Посол И. Щербатов писал в 1746 г., что «Пэлгэмы и их партизаны ищут как бы то ни было, а учинить мир с Францией, многие же мнят, что нет ли в том согласия» <107>. Представляется, что это мнение не вполне точно отражало течения внутри правительства, в котором отсутствовало единство в вопросе о том, какой линии придерживаться в войне В 1746–1748 гг. такие политики, как Честерфилд, Бедфорд и Г. Пэлхэм, гораздо более последовательно выступали за заключение мира, чем Ньюкастл и поддерживавший его герцог Кумберленд, брат короля, разгромивший якобитское восстание. Эти двое теснее увязывали вопрос о заключении мира с поиском дипломатических комбинаций, то есть шли тем же путем, что и ранее Картерет. Г. Уолпол писал в памфлете, что война продолжается, словно для этого есть все больше денег и все новые армии, и «то, что нас бьют, становится аргументом для найма новых армий, которые маршируют большей частью в Комитет по снабжению. Когда французы находятся на зимних квартирах, русские, гессенцы – все воюют для нас, предоставляя нам в результате не города, а проблемы» <108>. Как видим, Г. Уолпол критически оценивал дипломатические усилия Ньюкастла по созданию новых союзов. Отвечая на эту критику, автор проправительственного памфлета возлагал вину за внешнеполитические и военные трудности на самих Уолполов: «Публике слишком хорошо известно, как развивались события, чтобы относить неудачи на счет нынешнего министерства. Разве не известны причины нерешительности и холодности голландцев? Разве отчуждение Пруссии не является следствием Венского договора? Ошибки в политике нелегко преодолевать» <109>.
Субсидные конвенции об использовании русских войск были подписаны в 1746 и 1747 гг.
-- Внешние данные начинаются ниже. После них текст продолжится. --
# DNA damage response > nucleotide excision repair (NER) > XPF-ERCC1 DNA repair endonuclease complex

Organism: Selaginella moellendorffii
Source: MapMan bin assignment (PLAZA 5.0)

DNA damage response > nucleotide excision repair (NER) > XPF-ERCC1 DNA repair endonuclease complex > endonuclease component XPF (1):
- SMO118G0017

DNA damage response > nucleotide excision repair (NER) > XPF-ERCC1 DNA repair endonuclease complex > scaffolding component ERCC1 (1):
SMO146G0211

Identifier: 14.6.4
Parent terms: is a DNA damage response > nucleotide excision repair (NER)
Child terms with annotated genes: DNA damage response > nucleotide excision repair (NER) > XPF-ERCC1 DNA repair endonuclease complex > endonuclease component XPF (1); DNA damage response > nucleotide excision repair (NER) > XPF-ERCC1 DNA repair endonuclease complex > scaffolding component ERCC1 (1)
RNA polymerase in Allobaculum mucilyticum 128

Genome GCF_022701195.1 (Erysipelotrichia); 7 of 16 orthologous groups present.

- RpoA, DNA-directed RNA polymerase, alpha subunit/40 kD subunit (COG0202): KWG62_RS08125 (WP_230226637.1, 319 aa), KWG62_RS08775 (WP_230228249.1, 315 aa)
- RpoB, DNA-directed RNA polymerase, beta subunit/140 kD subunit (COG0085): KWG62_RS08570 (WP_230227428.1, 1415 aa)
- RpoC, DNA-directed RNA polymerase, beta' subunit/160 kD subunit (COG0086): KWG62_RS08575 (WP_230227430.1, 1304 aa)
- RpoD, DNA-directed RNA polymerase, sigma subunit (sigma70/sigma32) (COG0568): KWG62_RS02130 (WP_230227534.1, 399 aa), KWG62_RS12710 (WP_230225671.1, 421 aa)
- RpoE, DNA-directed RNA polymerase specialized sigma subunit, sigma24 family (COG1595): KWG62_RS03035 (WP_230227787.1, 165 aa), KWG62_RS06190 (WP_230225724.1, 157 aa), KWG62_RS09455 (WP_230226525.1, 173 aa), KWG62_RS10215 (WP_230226786.1, 162 aa)
- RpoE, DNA-directed RNA polymerase, delta subunit (COG3343): KWG62_RS06275 (WP_230225739.1, 113 aa)
- RPC10, DNA-directed RNA polymerase, subunit RPC12/RpoP, contains C4-type Zn-finger (COG1996): KWG62_RS00170 (WP_230225594.1, 364 aa), KWG62_RS07215 (WP_230225963.1, 373 aa)
Not found in this genome: RpoEps (COG5503), RpoF (COG1460), RpoN (COG1508), RpoZ (COG1758), FliA (COG1191), RPB5 (COG2012), RPB7 (COG1095), RPB9 (COG1594), RPB11 (COG1761)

Ноябрьская конвенция 1747 г. предусматривала, что Россия отправит в Германию и Нидерланды 30-ты-сячный корпус, за что Англия обязалась выплачивать ей 300 тысяч фунтов каждые 4 месяца. Отряд под командованием В. А. Репнина выступил весной 1748 г., когда война была близка к завершению, и в военных действиях участия не принял, хотя русское правительство и получило 1,8 млн. рублей В Англии поход русских войск через Германию оценили по-разному. Английский историк М. Андерсон заметил: многие из членов английского кабинета «усвоили очевидный урок, что использование русских войск слишком накладно для казны и малоэффективно» <110>. Действительно, твердость русских в переговорах об условиях субсидных конвенций, дальность расстояний делали надежды на прочную и дешевую опору в лице России преувеличенными.
Ожидания некоторых политических деятелей, что после отставки Картерета правительство воспользуется торийской концепцией «голубой воды» и обратит основное внимание на военные операции в колониях, не оправдались. «Захват в 1745 г. Кейп-Бретона, являвшегося ключом к Французской Канаде, казался в этом плане многообещающим. Но в действительности взгляды Лондона на империю не претерпели глубоких изменений. По большей части внешнюю политику правительства «широкого дна» трудно отделить от того, что делал Картерет» – заметил историк Лэнгфорд <111>. Честерфилд считал, что можно скорее поступиться Гибралтаром, чем Кейп-Бретоном. Он напоминал Ньюкастлу, который был категорически против такой комбинации, что «стоял среди первых, кто видел трудности, которые проистекают из захвата этого пункта, а когда слышал крики за это, то хотел, чтобы они застряли в глотках». Но при помощи флота Кейп-Бретон можно сохранить за Англией, тогда как добиваться мира, требуя уступок во Фландрии, значит действовать в интересах Голландии, которая никогда уже не сможет быть надежной опорой на континенте <112>. В известном смысле война за австрийское наследство была «более европейской», чем война за испанское наследство. Военные поражения, отсутствие каких-либо приобретений в конце способствовали некоторому разочарованию в вигской доктрине активной европейской политики.